| Records drawn from a dataset |

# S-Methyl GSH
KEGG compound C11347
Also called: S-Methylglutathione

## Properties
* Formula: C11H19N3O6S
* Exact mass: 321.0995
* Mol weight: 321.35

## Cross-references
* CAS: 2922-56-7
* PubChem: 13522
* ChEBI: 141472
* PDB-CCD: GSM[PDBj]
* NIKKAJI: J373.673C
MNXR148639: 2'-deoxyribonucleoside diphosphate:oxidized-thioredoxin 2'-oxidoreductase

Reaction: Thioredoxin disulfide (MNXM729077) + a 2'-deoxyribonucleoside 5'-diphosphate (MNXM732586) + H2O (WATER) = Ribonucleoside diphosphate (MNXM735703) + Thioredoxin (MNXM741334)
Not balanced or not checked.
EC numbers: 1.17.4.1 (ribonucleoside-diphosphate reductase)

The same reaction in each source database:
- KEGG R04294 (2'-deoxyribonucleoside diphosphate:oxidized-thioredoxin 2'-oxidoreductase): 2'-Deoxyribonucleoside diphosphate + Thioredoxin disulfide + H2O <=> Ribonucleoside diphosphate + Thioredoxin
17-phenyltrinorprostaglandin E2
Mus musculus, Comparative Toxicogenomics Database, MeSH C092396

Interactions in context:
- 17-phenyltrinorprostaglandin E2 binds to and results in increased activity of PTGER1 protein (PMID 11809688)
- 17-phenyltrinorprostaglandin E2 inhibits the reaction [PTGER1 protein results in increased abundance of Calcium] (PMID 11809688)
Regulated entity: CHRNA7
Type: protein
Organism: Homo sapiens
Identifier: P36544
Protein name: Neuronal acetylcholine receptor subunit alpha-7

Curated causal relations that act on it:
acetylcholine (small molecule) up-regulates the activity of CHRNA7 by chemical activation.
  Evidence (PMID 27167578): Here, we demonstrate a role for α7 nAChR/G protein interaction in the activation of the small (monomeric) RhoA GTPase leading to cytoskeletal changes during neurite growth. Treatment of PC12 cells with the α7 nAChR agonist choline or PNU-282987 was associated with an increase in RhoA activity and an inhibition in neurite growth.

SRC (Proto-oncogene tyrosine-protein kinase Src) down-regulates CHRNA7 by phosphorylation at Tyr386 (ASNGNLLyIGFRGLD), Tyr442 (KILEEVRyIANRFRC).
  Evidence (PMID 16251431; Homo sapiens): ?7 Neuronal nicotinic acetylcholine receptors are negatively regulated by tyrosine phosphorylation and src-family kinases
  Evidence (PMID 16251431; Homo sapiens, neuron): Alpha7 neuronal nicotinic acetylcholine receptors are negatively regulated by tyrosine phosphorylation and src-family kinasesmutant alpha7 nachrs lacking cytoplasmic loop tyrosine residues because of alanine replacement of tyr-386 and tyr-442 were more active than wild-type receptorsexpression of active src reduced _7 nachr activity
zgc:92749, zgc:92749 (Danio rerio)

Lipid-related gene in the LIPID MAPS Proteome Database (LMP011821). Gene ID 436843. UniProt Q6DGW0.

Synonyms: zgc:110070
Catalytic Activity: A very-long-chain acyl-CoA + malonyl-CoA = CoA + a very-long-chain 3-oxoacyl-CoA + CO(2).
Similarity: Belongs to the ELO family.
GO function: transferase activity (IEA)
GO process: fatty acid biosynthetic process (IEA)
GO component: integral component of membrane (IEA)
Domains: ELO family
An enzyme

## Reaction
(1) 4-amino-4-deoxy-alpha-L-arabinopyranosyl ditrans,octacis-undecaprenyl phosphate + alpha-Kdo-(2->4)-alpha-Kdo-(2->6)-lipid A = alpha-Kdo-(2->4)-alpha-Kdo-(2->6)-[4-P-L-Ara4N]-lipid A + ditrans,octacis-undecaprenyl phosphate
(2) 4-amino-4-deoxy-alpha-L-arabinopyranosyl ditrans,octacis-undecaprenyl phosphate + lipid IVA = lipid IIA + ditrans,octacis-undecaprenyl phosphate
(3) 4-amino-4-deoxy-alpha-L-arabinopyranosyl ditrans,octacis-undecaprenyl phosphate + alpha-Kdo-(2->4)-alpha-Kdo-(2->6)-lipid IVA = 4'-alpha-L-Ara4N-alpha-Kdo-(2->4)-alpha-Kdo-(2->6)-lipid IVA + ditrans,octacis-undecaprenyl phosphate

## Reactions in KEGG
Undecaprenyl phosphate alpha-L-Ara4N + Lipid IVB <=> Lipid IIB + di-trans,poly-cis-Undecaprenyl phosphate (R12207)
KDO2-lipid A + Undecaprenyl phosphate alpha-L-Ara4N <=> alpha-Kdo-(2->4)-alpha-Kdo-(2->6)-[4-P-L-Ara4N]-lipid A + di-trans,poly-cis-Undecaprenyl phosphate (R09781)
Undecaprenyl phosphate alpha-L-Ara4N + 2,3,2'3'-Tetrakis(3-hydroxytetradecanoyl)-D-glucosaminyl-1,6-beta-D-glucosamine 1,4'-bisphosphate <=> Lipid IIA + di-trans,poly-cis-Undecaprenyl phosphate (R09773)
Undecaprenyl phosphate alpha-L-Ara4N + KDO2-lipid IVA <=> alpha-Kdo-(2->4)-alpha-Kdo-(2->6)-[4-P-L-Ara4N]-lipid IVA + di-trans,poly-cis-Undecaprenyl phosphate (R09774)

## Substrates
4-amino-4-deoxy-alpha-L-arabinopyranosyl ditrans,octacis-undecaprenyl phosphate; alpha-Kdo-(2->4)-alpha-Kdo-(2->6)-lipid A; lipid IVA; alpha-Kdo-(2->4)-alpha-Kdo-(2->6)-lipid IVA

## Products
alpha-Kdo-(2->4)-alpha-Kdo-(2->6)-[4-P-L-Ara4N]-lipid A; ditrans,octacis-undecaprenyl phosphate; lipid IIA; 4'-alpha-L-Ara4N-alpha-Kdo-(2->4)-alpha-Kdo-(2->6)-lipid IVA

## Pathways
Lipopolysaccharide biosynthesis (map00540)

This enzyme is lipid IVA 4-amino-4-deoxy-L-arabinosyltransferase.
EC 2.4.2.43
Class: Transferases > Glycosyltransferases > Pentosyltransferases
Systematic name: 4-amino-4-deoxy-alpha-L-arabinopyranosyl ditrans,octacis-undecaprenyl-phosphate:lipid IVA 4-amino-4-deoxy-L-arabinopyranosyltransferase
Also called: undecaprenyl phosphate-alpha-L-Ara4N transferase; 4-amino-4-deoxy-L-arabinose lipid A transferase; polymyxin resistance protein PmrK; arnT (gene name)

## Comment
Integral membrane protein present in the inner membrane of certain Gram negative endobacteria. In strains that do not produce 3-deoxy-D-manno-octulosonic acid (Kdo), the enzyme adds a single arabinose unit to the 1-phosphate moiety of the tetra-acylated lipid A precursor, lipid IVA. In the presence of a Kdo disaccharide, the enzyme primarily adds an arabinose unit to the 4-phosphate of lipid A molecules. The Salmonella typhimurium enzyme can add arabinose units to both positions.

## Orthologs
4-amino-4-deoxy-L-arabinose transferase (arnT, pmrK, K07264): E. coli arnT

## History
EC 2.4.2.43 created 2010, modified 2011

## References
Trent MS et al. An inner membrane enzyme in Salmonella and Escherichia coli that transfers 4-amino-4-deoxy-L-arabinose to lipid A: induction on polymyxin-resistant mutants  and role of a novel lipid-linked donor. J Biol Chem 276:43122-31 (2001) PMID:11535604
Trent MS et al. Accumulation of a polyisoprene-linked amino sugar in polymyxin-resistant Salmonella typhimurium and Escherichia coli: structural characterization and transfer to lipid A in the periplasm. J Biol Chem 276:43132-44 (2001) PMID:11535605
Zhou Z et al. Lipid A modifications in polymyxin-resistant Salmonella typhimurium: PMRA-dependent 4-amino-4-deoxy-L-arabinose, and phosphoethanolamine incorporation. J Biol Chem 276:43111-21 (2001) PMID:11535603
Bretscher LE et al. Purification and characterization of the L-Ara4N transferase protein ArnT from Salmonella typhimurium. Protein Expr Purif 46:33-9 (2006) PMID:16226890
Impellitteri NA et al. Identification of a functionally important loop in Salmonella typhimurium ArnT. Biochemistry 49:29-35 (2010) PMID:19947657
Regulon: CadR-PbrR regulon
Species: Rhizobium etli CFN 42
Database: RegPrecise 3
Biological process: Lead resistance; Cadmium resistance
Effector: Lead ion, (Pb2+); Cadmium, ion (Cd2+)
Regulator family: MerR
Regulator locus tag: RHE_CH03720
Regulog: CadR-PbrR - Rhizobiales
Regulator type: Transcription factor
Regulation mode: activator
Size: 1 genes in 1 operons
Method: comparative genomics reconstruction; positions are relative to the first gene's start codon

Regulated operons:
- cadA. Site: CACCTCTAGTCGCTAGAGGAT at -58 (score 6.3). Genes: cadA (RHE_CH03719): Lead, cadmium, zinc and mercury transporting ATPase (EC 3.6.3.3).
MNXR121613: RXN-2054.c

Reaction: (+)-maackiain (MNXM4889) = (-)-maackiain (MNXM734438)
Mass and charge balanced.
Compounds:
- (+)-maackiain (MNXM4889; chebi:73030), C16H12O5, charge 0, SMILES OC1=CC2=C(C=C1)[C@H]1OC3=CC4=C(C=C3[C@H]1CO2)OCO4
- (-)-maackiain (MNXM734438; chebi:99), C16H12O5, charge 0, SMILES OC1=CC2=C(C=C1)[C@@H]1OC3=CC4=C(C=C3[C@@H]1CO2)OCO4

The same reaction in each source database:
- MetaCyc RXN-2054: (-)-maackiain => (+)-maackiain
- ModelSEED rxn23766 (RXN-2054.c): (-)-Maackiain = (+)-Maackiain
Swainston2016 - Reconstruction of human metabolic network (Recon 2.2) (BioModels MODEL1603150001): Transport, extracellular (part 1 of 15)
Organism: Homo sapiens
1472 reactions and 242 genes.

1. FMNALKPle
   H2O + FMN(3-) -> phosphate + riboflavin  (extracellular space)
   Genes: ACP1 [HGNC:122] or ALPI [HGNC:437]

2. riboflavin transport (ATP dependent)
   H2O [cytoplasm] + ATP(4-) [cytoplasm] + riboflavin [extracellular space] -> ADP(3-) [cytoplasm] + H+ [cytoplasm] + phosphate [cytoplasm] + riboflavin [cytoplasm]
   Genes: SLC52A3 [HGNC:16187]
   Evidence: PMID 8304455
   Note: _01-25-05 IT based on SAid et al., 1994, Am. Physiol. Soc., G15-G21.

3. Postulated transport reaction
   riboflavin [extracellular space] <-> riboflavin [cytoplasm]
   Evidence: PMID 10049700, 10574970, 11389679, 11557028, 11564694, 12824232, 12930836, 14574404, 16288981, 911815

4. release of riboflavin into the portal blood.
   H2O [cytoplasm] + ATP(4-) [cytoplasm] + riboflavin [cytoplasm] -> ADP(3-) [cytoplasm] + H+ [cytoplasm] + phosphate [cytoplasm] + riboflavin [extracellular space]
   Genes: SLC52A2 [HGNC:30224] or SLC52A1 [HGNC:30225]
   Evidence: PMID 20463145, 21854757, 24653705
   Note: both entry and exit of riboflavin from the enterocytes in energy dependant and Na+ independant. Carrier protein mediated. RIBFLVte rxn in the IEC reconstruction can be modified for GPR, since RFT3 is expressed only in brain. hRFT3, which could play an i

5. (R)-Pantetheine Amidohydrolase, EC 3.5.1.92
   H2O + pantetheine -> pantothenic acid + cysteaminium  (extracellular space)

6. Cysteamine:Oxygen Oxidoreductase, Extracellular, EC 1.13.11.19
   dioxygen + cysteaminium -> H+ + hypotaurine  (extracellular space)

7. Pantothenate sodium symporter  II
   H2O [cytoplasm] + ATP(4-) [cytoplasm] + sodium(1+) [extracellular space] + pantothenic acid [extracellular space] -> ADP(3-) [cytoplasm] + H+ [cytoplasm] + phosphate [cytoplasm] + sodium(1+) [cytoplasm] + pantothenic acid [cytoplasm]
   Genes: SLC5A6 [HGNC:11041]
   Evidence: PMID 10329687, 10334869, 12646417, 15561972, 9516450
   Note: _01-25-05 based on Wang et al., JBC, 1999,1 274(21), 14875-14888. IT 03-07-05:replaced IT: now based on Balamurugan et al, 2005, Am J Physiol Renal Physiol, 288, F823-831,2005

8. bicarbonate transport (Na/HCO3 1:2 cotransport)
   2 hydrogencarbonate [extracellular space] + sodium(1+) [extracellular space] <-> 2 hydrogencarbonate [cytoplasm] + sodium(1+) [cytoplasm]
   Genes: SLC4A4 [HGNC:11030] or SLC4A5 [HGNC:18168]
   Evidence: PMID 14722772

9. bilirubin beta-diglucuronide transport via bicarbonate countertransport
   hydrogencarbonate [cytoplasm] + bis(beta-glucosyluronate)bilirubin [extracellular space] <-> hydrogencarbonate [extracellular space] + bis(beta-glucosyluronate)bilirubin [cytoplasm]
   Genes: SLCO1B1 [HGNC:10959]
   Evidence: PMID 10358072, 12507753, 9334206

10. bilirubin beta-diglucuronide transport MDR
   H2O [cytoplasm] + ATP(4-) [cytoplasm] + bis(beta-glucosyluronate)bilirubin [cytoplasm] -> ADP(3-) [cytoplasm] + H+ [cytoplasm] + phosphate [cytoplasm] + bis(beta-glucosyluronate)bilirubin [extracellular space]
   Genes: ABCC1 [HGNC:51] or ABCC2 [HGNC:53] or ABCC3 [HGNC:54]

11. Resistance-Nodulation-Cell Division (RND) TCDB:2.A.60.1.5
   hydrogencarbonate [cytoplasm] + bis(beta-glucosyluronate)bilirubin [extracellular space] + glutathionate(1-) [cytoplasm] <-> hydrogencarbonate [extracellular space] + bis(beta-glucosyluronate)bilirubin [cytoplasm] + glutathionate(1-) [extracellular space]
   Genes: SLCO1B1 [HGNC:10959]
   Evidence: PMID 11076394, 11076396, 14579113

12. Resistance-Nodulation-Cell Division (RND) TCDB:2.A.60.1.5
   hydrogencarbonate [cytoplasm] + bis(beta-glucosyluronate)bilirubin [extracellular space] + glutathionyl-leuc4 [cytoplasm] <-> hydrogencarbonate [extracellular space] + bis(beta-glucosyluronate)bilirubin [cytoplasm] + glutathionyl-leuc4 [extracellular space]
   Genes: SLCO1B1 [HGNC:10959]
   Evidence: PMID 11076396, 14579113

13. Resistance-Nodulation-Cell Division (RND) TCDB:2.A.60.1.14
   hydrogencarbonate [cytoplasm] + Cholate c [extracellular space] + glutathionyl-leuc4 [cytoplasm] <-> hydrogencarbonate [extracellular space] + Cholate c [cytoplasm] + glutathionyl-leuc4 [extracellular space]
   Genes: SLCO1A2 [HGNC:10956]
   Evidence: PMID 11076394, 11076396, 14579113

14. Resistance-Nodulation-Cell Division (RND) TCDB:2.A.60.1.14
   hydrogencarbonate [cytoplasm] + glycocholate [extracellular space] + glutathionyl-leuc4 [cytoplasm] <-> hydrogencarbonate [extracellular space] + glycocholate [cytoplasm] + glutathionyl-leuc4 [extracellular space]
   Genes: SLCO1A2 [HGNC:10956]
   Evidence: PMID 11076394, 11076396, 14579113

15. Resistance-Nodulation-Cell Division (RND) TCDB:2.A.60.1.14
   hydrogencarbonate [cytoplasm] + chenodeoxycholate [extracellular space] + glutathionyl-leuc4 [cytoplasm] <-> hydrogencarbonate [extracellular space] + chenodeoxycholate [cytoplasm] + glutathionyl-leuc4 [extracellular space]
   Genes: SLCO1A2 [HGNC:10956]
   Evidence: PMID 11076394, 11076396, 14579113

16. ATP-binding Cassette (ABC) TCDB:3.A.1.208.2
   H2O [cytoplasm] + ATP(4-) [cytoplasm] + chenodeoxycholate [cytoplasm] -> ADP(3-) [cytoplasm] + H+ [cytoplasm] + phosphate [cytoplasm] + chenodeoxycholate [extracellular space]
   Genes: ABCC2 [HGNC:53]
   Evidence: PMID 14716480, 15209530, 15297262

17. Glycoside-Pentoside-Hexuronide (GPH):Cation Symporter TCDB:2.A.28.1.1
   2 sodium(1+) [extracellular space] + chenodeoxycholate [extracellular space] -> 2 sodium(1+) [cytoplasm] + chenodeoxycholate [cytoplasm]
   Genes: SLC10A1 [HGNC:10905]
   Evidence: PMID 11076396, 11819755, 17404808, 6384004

| Task instructions |
In the data above, tally the lines holding "based" and answer with the figure only.

| Response for this exercise |
2